In contrast, federal spending on children will only inch up between 2000 and 2010, to $229 billion -- or 9.4 percent of the budget -- from $148 billion, or 8.4 percent of the budget. As a percentage of the gross domestic product, federal spending on children will have stagnated, while spending on the elderly will climb steeply.
"The issue has to be seen in the context of what are the needs of the larger society," the Brookings Institution's Sawhill said. "Where do we want to put our resources? The elderly versus the young is the question to be debated."
All of that spending on the elderly has had an effect. The income of households age 65 and older has risen by more than a third since 1975, while incomes of households under 45 have stagnated, according to the Concord Coalition, a nonpartisan budget watchdog. The elderly, once mired in poverty, now have incomes nearly on par with the national average.
"Should age itself entail an entitlement to public subsidies?" asked CSIS's Jackson. "That may have made sense in 1935 or 1965, when age was a decent proxy for poverty and class, but it doesn't anymore."

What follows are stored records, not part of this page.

Paper: PMC4304122
Source: Rummagene, which extracts columns of genes from supplementary tables. Genes are given as human symbols even where the study used another organism, and not in the table's order.

Column: 12014_2014_86_MOESM4_ESM.xlsx-Sheet1-Protein
Caption: differences in protein expression between lesional PsA and PsC skin. Assays were developed for **4**  Additional file 4: Table S4: List of 47 filtered and 2 housekeeping proteins, and the corresponding peptide sequences and transitions that were monitored in the multiplexed SRM assay. The sequence and transitions of the spiked-in heavy peptide are also depicted in the last three rows. (XLSX 13 KB)
Genes (48): ACOX1 ACTB AK1 ANGPTL2 ARMC1 ASPN C1QC CCN5 CPN2 CRYAB CYB5R2 CYFIP1 DAB2 EIF2A EIF2B4 FHL1 GGT5 GMFG GPS1 GRHPR HSBP1 HSD17B4 HSPA4L HSPA5 ITGB5 KRT18 LZIC MPST PAFAH1B2 POGLUT3 POLE POSTN PSMC2 PSMD13 PSME3 PTPA RENBP RNF113A RPL19 SFPQ SNCA SNX1 SRP14 SRPX TMED7 TUBB UBE2L6 VARS1

Column: 12014_2014_Article_86.nxml--Unnamed_0
Caption: 4: Table S4. Consistent with our LC-MS/MS analysis of the pooled samples, overexpression of **1**  Fold change (FC) of candidate markers in Set I and Set II* skin following SRM quantificationProtein nameCPN2GPS1C16ORF62FHL1SRPXSNCAPOSTNPAFAH1B2SRP14ITGB5PPP2R4LZIC
Genes (11): CPN2 FHL1 GPS1 ITGB5 LZIC PAFAH1B2 POSTN PTPA SNCA SRP14 SRPX

Column: 12014_2014_86_MOESM3_ESM.xlsx-Sheet1-Gene_Name
Caption: excluded immunoglobulins, unknown proteins and high abundance serum proteins from further analysis. Additional file **3**  Additional file 3: Table S3: Fold change (FC) of 47 elevated proteins in PsA skin compared to PsC skin, as identified by LC-MS/MS. *FC represents the ratio of the mean XIC values of 10 skin samples per group (PsA L vs. PsC L); **N/A indicates that a ratio could not be compiled since the protein was absent in PsC skin; ***P-Values were calculated using the student's t-tests; ****FDR represents the false discovery rate of each protein. (XLSX 11 KB)
Genes (46): ACOX1 AK1 ANGPTL2 ARMC1 ASPN CCN5 CPN2 CRYAB CYB5R2 CYFIP1 DAB2 EIF2A EIF2B4 FHL1 GGT5 GMFG GPS1 GRHPR HSBP1 HSD17B4 HSPA4L HSPA5 ITGB5 KRT18 LZIC MPST PAFAH1B2 POGLUT3 POLE POSTN PSMC2 PSMD13 PSME3 PTPA RENBP RNF113A RPL19 SFPQ SNCA SNX1 SRP14 SRPX TMED7 UBE2L6 VARS1 VPS35L
Source: Rummagene, which extracts columns of genes from supplementary tables. Genes are given as human symbols even where the study used another organism, and not in the table's order.

Genes (10): F11 F5 F9 F3 F8 F12 F7 F10 F2 ATP5PF
Column: 12866_2025_Article_3912.nxml-Table_3-Extracts

Paper: PMC12001559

As it begins to confront the costs of an aging population, the United States is in far better shape than most of the developed world. By 2040, 26 percent of the U.S. population will be at least 60 years old, up from 16.3 percent in 2000, according to CSIS. But that will make the population relatively spry. At least 45 percent of the populations of Japan, Spain and Italy will be 60 or older by then. In each of those countries, there will be one retiree for every worker.
China, seen by some as the rising economic power on which other countries will be leaning by mid-century, will be grappling with a demographic problem of its own. By 2040, 28 percent of China's population will be at least 60, a higher percentage than in the United States, and because China has a thin social safety net, the burden of an impoverished elderly class could be especially acute, according to a CSIS study on China's aging problem.

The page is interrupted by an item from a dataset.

Column: 41467_2025_62099_MOESM5_ESM.xlsx-ALV-04-076-01-Gene_Symbol
Genes (1376): NCBP1 SNRPA1 PRDX2 ATP5F1C PSMA6 ABCE1 RPL23 ACTR1A PSMD7 ALDH18A1 ZC3HAV1 CDC5L CHD4 MAGOH DCXR MRPL9 MTPAP POLR1G POLR2C ELMO2 ACAP2 RPL15 SEPTIN3 PRMT1 RPL7 PDIA4 TMA7 ARPIN NUDT21 POLR1B SRP72 ACACA RAVER1 NSA2 HNRNPA1 ZMYM2 GATAD2B MTREX PSME2 PSMB1 PHC2 CTNNA1 CCT4 DHX15 ATP1A1 MAP4K5 MACROH2A1 ERGIC1 IGF2BP1 PPP1CA SEPTIN8 FAM162A DOCK7 ANAPC1 AP2B1 DYNC1H1 RPN1 SMARCC1 HMGB2 PRPS1 RNF2 PSMD4 CDC23 SLC25A13 WBP11 DHX38 SALL4 MTHFD1 RBM14 PSMG1 CKMT1A WDR33 MNAT1 ALDH3A2 WDR5 AHCY ZNF207 EIF2S1 SACK1G DERA EML4 PRPF38B MYH9 MRPL39 MSN MCM3 SNRPA CALR ASCC1 PATZ1 AGO2 RPLP0 MCM5 TJP1 CCDC59 RPL13 GLYR1 TUBA3C RPL7A RIOX2 CSTA H2BC4 BCHE GIT1 CAND1 FECH SRP19 CHLSN SNRPE DSG1 NDUFS3 SEPTIN2 PSMB3 EXOC4 MAP4 ZW10 KLHL9 ZNF768 TRMT6 RPS7 RAN SNRNP70 TCAF1 SRSF9 MAP7D2 EIF4G1 SND1 NXF1 EXOSC7 HNRNPH3 LRPPRC RPS17 DEFA3 FEN1 TRIP13 NUP98 RPP38 FUBP1 PYCR2 CCT2 RPL6 EEF1E1 CNN3 EEF1G TUBGCP3 SRP9 IPO7 RBBP7 DENND1A CAPZA1 CCDC124 EXOSC9 STIP1 HSD17B4 GANAB ALDOA SASS6 YWHAB SMC4 AIFM1 ADAR RRP1B IDH2 TUBA1A RCC1 HSPE1 H1-10 WDR18 RAB7A TRIM28 PGAM1 RPL36A DDX50 STAG1 PSMD13 ZBED3 EIF2S2 UBTF IMPDH2 HNRNPUL2 PSMB2 H1-0 RPL35A DDX23 PSPC1 PFN1 SLC25A12 PPIH EIF4G2 PDHB ZCCHC8 RPS19 RPL14 HNRNPA2B1 MRRF QARS1 MCM6 PCMT1 NBR1 OGT CHCHD3 MAPRE1 CAD NDUFAF4 AVEN DYNC1LI1 ZFR EIF3F PYM1 ELOB MRPS35 COPA EEF1A2 PPP1CC KDM1A WDR59 SERBP1 SSRP1 NOP58 MRPL43 CBX3 CHAMP1 RBM22 SRP68 UGGT2 RRP7A MCTS1 RPL11 EIF3B RPL10 PMS2 RPL7L1 RCC2 HTATSF1 RPL27 PSMC6 PNPT1 PSMD10 HSPBP1 CFL1 EIF2B5 FMC1 PDHA1 MRE11 NKIRAS2 PRPF6 XRN2 GLUD2 ZNF316 STMN1 CPSF7 STRBP HSP90AB1 RPS24 CSTF2 CNP EIF2B3 EIF3L ZRANB2 OPA1 SNRPD2 RPS8 ENAH RAD21 SSB IARS1 RPS4Y2 RCN1 FBXW5 FYTTD1 VPS26A KPNA6 MRPL1 SNRPD1 DNM3 SMARCD2 RBM17 UMPS MRPS17 C1orf35 HNRNPF RAD50 ZNF672 RPUSD3 GALC RANBP2 CKAP5 GLUD1 CRYBG3 CLTCL1 RAE1 RPS3 RPAP3 MRPS16 SLIRP ARGLU1 AP1B1 RMDN1 HNRNPH1 NPM1 C3 ADNP PSMD5 U2AF1 PLG DNM2 PSMC2 BANF1 RNF166 PSMD12 TRIM33 FUS RFC4 FOCAD RBMX LIMA1 TCOF1 HDAC6 PUF60 COX4I1 CWF19L1 IGBP1 POLDIP2 PABPC4 MAP7D1 DYNLL2 KHSRP GADD45GIP1 RPS29 SAP30BP PCNP TXNL1 RBM28 DPYSL2 CLPX TSEN2 PPWD1 DSP CNOT9 UQCRC2 PRPF8 TOP1 SLC25A3 SF3B4 DDX18 MATR3 CCAR2 TAF4 OIP5 TOMM34 EXOSC2 TRMT10C DDX3X SEH1L GTF3C4 IKZF2 PDS5B WDR82 RSL1D1 POLR2H YWHAG SHMT2 CALD1 CCNB1 DDC NAP1L1 PSMB6 SMARCC2 FRG1 ENO1 ATP5F1A XRCC5 LMNA FSD1 HIP1 ENY2 DCTN2 PSMD14 LDHA RPS5 PPP2R1A PPIG TUBB4A KLC1 DNAJA2 UCHL1 SF3A1 GART MAP2 PLBD2 EIF1B SAPCD2 AP3B1 CAP1 SKIC3 DNAJB11 MYBBP1A SRRM2 EIF2B1 PHB2 HNRNPUL1 PPM1G RPS12 TPI1 MIS18A KIF5B USP35 TTC5 RPL26 PSMB7 ELOC MRPS27 RPS28 EIF4A1 BSG FARSA EXOC1 DDX5 XPO7 RPS23 NDUFS2 SLC25A6 PRPF4 CSTF3 DIABLO TBC1D5 AAR2 G3BP2 KDM4C GIGYF2 EXOSC10 CDKN2AIP RAF1 HNRNPA3 NDUFAF3 EED RTL1 SEC13 DDX6 CCT7 CCT8 TMEM33 REPIN1 KIF22 SEPTIN9 ELAVL2 DDX21 LARP4 LMNB1 DDX39B PSMD6 U2SURP MAD2L1 COPE P4HA1 RBM34 TLE3 RP9 TUBGCP2 COG4 GPI DCAF10 CEBPZ EIF3M DDX1 CD2BP2 TIMM50 TUBB6 PSMA7 UTP18 SNX27 CBX2 WIZ HNRNPDL RPS19BP1 DARS1 CPNE8 DNAJC10 MARS1 SFN MYO1B POTEE DNAJC9 CBX8 MTHFD2 NOP10 GNL3 CSTF1 HNRNPA0 RSRC1 GPATCH4 GTF2I SAP18 RPL12 AKIRIN2 RBM15 GRWD1 RFC2 RPSA RCN2 PES1 QTRT1 VIM PRPF3 ELAVL1 PFKP BCAS2 ATAD3A ARCN1 MRPL19 YARS2 HDAC10 ASL RPS15A CHAF1B SRRT TCP1 HNRNPD GOT2 VPS51 DKC1 USP39 FASN RPS4X PA2G4 HP1BP3 FSCN1 NUP50 MCM2 NOL6 TXNRD1 SKP1 RPLP2 DHX33 NME1 SETSIP VARS1 ERH CMSS1 HNRNPU WAC CFAP20 GFM1 TKT LRRC59 TFAP2B RDX HNRNPM PCBP1 KNOP1 STEEP1 TFAP2A SMG8 GATA2 RANGAP1 DHX30 RBM10 RPS11 AARSD1 ACADM VAT1 HSPA1A ATXN2 RPS9 RUVBL1 ATXN10 CNOT10 FDFT1 MYL6 RFC3 CSE1L NOP53 TPP2 FKBP3 SMC3 TUFM FH EWSR1 H2AZ2 GCN1 POLR3E PHF6 ILF3 ZBTB44 DPYSL5 PSMA5 TRUB2 GFPT1 LIN7A DHX40 SNU13 CENPV PGK1 SRFBP1 CORO1C CCT6A ALDH16A1 SF3B6 SFPQ COPS3 MCM7 VPS16 NOP16 CTSB UCHL5 ARRB2 SRSF5 TRIP4 UTP4 NUP214 PAICS VRK1 MYH10 RPS13 FHL2 IPO9 RCL1 MDH2 CALM2 PHB1 LARS1 CSNK2B TUBG1 INA UBR2 PKM ATP6V1B2 CBX1 SMC1A PCMTD1 PPOX RBPJ ASCC3 NSF NELFE PEBP1 UBAP2L COPB1 AQR EIF4B PRAME IK NOP2 COPZ1 SLC25A4 CDC73 CHTOP TSLIG3B USP7 PFKM RPL38 EEF1B2 RPL23A ZNF346 RBFOX2 HTRA2 PAF1 ZNF827 ZNF664 SF3B5 SUZ12 PSMB5 PSMD3 CLPB WDR48 HSPA2 GTF2F1 MCMBP VIRMA SF1 ACTL6A POLR3C HSPA4L TIMM13 MRPL14 UPF1 OXSM ARHGEF7 PSME4 PSMA3 MRPL3 S100A9 ACADVL SMG9 PSME3 EHMT1 PDK3 NAGLU UBE3A WDR83 PDLIM5 ACLY WDR12 CTNNBL1 PSMA1 G3BP1 TCERG1 ACTR2 RPP30 PIN4 PSMB4 PPIL2 NUP35 LRCH2 ZCCHC17 SERPINH1 ALB HNRNPAB H2AX FKBP4 PRRC2C PARK7 GTF3C2 EMG1 DNAJB1 CSNK1A1 BCLAF1 TBL1XR1 ILF2 VPS26B RBM25 AP2M1 NARS1 NHP2 MRPL12 DEK CDYL POLR1F DAP3 SF3A2 HSD17B12 CPNE9 PLOD1 FAU RPL31 EIF4ENIF1 SEPTIN11 RRP9 RSU1 HSPA6 FXR1 DNAJB6 MCM4 FARSB YWHAQ MRPS11 HSPA9 ROGDI POLR3D RPL8 EXOSC3 P4HB PSMD1 TRIM21 MRPL10 HSD17B10 DDX41 SCML2 SF3B1 COXFA4 TUBA1C YTHDF2 DCX SAP30 HARS2 IFIT5 RBBP4 FBL CCDC86 CCT5 ECD RACK1 CDK1 EIF3E INSM2 JUP RPS27 PPA1 ZNF22 EIF3G ZNF219 TUBB1 RPL32 GIT2 RPS2 CRBN PDK1 AP2A2 EIF3D ASCC2 SEPTIN6 RBM7 SPTBN1 PTBP1 MRPS23 TLE4 STAG2 NLE1 EZR YBX1 ZNF512 RPL21 SRP54 SLC25A5 RPL3 NDUFAF2 SMARCB1 CRIPT MORF4L2 GSK3B SSR4 TPM1 ZBTB39 BAG2 WAPL GAP43 MTA1 EIF3K PTGES2 PDLIM7 PSMC4 DDB1 PRPH RBM39 MFAP1 CNOT1 EXOSC5 ISYNA1 CCNK EXOSC1 SKIC2 ACIN1 AURKB L2HGDH HADHA RPL22 H3-7 MRPS28 SYNCRIP SART3 MAGED2 NDUFA5 PPP6C POP4 SPTAN1 POLR2B HNRNPCL3 CCT3 SHMT1 PAXX PINX1 EIF3J TACC2 UBR1 PHF5A HSPA5 NCBP2AS2 MRPS18B YARS1 GSTP1 POP1 TRA2B CWC15 SERF2 CNDP2 ABCF1 EIF4A3 PLD3 DBH POLR2A RPL28 PSMC5 ADRM1 DHX9 COPG2 METAP1 GNB2 PSME1 DNAJA3 RPL27A DCLK1 FHL3 GSPT1 PRDX6 PRDX3 PDS5A WDR3 RAB3GAP2 MRPL33 CSTF2T INTS13 EIF4E NEDD1 AIMP2 CTSC NDUFA8 CDK9 DYNC1I2 NTPCR TSSC4 POLR1C NUP188 CAPZA2 RPL35 ATXN2L HSPA4 FKBP5 HSPD1 DNAJA1 TUBB CSNK2A2 CTU1 FUBP3 SNRNP200 CYCS GPHN HDGF WDR43 SSBP1 SNRPF RPS20 AFDN SMC2 EIF3H PAK1IP1 ALYREF DTD2 MAP1B LBR CSNK1A1L AURKA CCDC134 GDI2 ZWILCH SF3B2 DDX39A MSH6 BASP1 HNRNPL GTF2F2 PSMD8 PRPS2 KLHL13 YWHAE SEPTIN7 VCP KARS1 TRIM29 HNRNPR PABPC1 BUB3 POLR3B MRPS12 TFB2M SRSF2 XRCC6 VPS53 NCDN RPL37A POLR1D NDUFA6 CEP170 CLTA NHEJ1 NUCLEOLIN FNBP1L KAT2A BUD31 PRPF19 PHGDH PCMTD2 HNRNPK EBNA1BP2 MRPS7 MOGS ELP1 PPIL4 VPS4A TUBA4A LRRFIP2 IWS1 EIF3CL CDC27 MIOS ZC3H11A NONO MTA3 ACTG1 ATP5PO DCAF7 AIMP1 SYN1 HDLBP PNO1 UTP15 LARP1 PPA2 DDA1 CIRBP HNRNPC NUP155 MRPL37 NOMO1 DNM1L NOP56 HSPH1 POLR2E PCBP2 THAP12 FBXO21 PSIP1 PPIE LDHB RPL3L ACOT8 POLDIP3 RPS10 MORF4L1 PCNA NSRP1 THRAP3 TUBB3 NDUFA9 KPNB1 RPL18 HABP4 CTNND1 SARNP KPNA2 PAXBP1 TPX2 TRA2A CAPRIN1 VWA8 PRDX4 NASP GPATCH11 PFKL COLGALT1 PSMC1 TBK1 RBM8A HMGN5 MRTO4 MYL12A COPS2 MRPS15 PDE4C ANAPC4 TXLNA SARS1 GMPPA DIMT1 FLNC KAT8 RPL36 EIF2A CTPS1 SRPK1 SNRPG ARPC2 SRSF1 TAOK3 NBN EAPP DDX49 RPL34 ME2 EFTUD2 DRG1 ABHD10 FLII NMT1 HDAC1 TCEA3 NOSIP DSC1 NDUFS1 ZNF692 EIF2B4 NUMA1 AP3M1 PRKDC WDR7 MRPL16 AP2A1 PRPSAP2 ALKBH5 MRPL11 PPIL3 SNRNP40 ERCC2 EPRS1 RPL9 YTHDF1 SNW1 CDK11A SMU1 VPS33A MBD3 SNRPB2 MED15 PBDC1 MTA2 EDF1 MCRIP1 ZNF146 DLST C11orf98 IGF2BP3 GNE ALDOC SMNDC1 ESYT2 AP3S1 PLRG1 RTRAF RPL18A NIPSNAP1 GLO1 DDX19B RARS1 HSPB1 SMARCE1 VPS35 VPS29 API5 CMBL WTAP EIF4E2 CSNK2A3 RO60 H4C1 SRSF7 NUP93 GLUL POLR3A SLAIN2 RPS15 C1QBP AGK PPAT KHDRBS1 LUC7L3 VASP MYEF2 H1-3 DNMT1 CARD9 PPP2CB MDK XRCC4 ATP5F1B KLC2 WDR74 CACYBP PTPMT1 FLNA HSPA8 WDR77 SRP14 ERAL1 THOC6 MAB21L1 CMAS CSDE1 MRPS31 PDIA3 PYCR1 TSLIG3A KIF5C ELAVL3 PSMC3 PPIB RPS25 PRMT5 RCOR3 NUP88 RPS3A SRPRB H1-5 KLC4 RPL5 CSNK1E RBM4 ABCF2 ACTN4 NAA50 SRSF3 MANF MRPS9 RCOR1 GSS PRRC2A WDR11 HRNR LANCL1 NCOA5 APEX1 EDC3 PLOD3 MYL6B EIF3I DDX47 GNAS TARDBP EEF1D ETF1 NUP62 THOC3 GATAD2A ETFA CSNK1D CUL1 SART1 PRSS3 CHCHD2 RUVBL2 TCP11L1 DCTN4 DDX28 NEFH POLR1A FBLL1 RPS16 MAOA ZBTB16 GAPDH CLTC SYNJ2 DHX35 ACAD9 PRPSAP1 TFIP11 ANAPC7 LMNB2 ARL6IP4 SUB1 ACAT1 TFAM RNPS1 SRSF6 ACTR10 MKI67 EIF2AK2 VPS50 RECQL EIF2B2 TBL3 GTF3C5 ARF4 CPSF1 CALU RTCB U2AF2 SMARCD1 PSMA4 UBE2NL SDHB COPG1 DDX17 HK2 PPP4C NDUFS5 NUP153 RPS26 ZNF655 DDX46 MDN1 SPAST SEPTIN5 DCTN1 VAPB RALA HCFC1 MSI2 RPL17 OLA1 SF3A3 COPB2 MARK2 EIF3A DNAJC3 EEF2 PSMD11 IKZF4 DECR1 FCF1 RPS14 POLR1E PDIA6 GAR1 CCDC137 RPS6 HDAC2 SUPT16H RPL19 SUGP1 TUBB2A SMCHD1 TRAP1 DIS3 RPL24 NAP1L4 KIF2A HSPA1L NOL11 SKIC8 MRPL13 PSMA2 PARP1 STRAP CUL2 SLC4A1AP RPS27L EIF6 TMPO SAMHD1 RPL30 ATP5PD SNRPD3 RPL4 PFDN2 NOLC1 HSP90B1 TRMT112 ALDH1B1 HSP90AA1 PPP1CB USP14 HNRNPA1L2 EIF2S3 PAAF1 SF3B3 MRPS25 PSMD2 TOMM70 RCOR2 TCF12 PNN DERPC ALDH7A1 INTS14 HELLS THOC1 PAFAH1B1 HADHB YWHAZ MARCKS HNRNPH2 SNRPB CAAP1 CCNH RPS18 PPT1 GTF2B POTEJ CDK7 DARS2 RFC5 RALY RAB11A ACSL3 BAIAP2 ACACB SET LIG3 TRMT2A CHERP CAPZB TARS1 STAU1 ARHGEF6 RPL10A PGAM5 LRRFIP1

Those countries' misfortunes will be shared by the United States, according to the McKinsey Global Institute, the think-tank arm of consulting firm McKinsey & Co. Since the 1980s, spendthrift Americans have forced U.S. companies to turn to the savings of other countries, especially Japan, for the capital needed to expand and improve productivity. But as people in those lender countries age, they will be spending their savings and making claims on the debts the United States owes.
"We've had this global dynamic with Japan providing a lot of its excess saving to make up for our significant dis-savings," said Diana Farrell, the McKinsey Global Institute's director. "That cannot continue. This is a short-lived party we're in."
Within 20 years, Japan's household financial wealth will stop growing and begin to decline. By 2025, financial wealth in that country alone will be $8 trillion, or 47 percent, less than it would be if wealth growth followed recent trends, McKinsey estimated.
In the United States, McKinsey estimates that growth in household financial wealth -- including 401(k) retirement savings and other assets -- will slow to a crawl, from the 3.8 percent increases enjoyed since the 1970s to a paltry 1.6 percent by 2025.
Such global economic dynamics will only make it more difficult for future U.S. policymakers to confront America's problems, said CSIS's Jackson. Poorer U.S. households will be less able to handle a higher tax burden, and government borrowing could become untenable.
"Do we have a problem?" Jackson concluded. "Yeah, I think we do."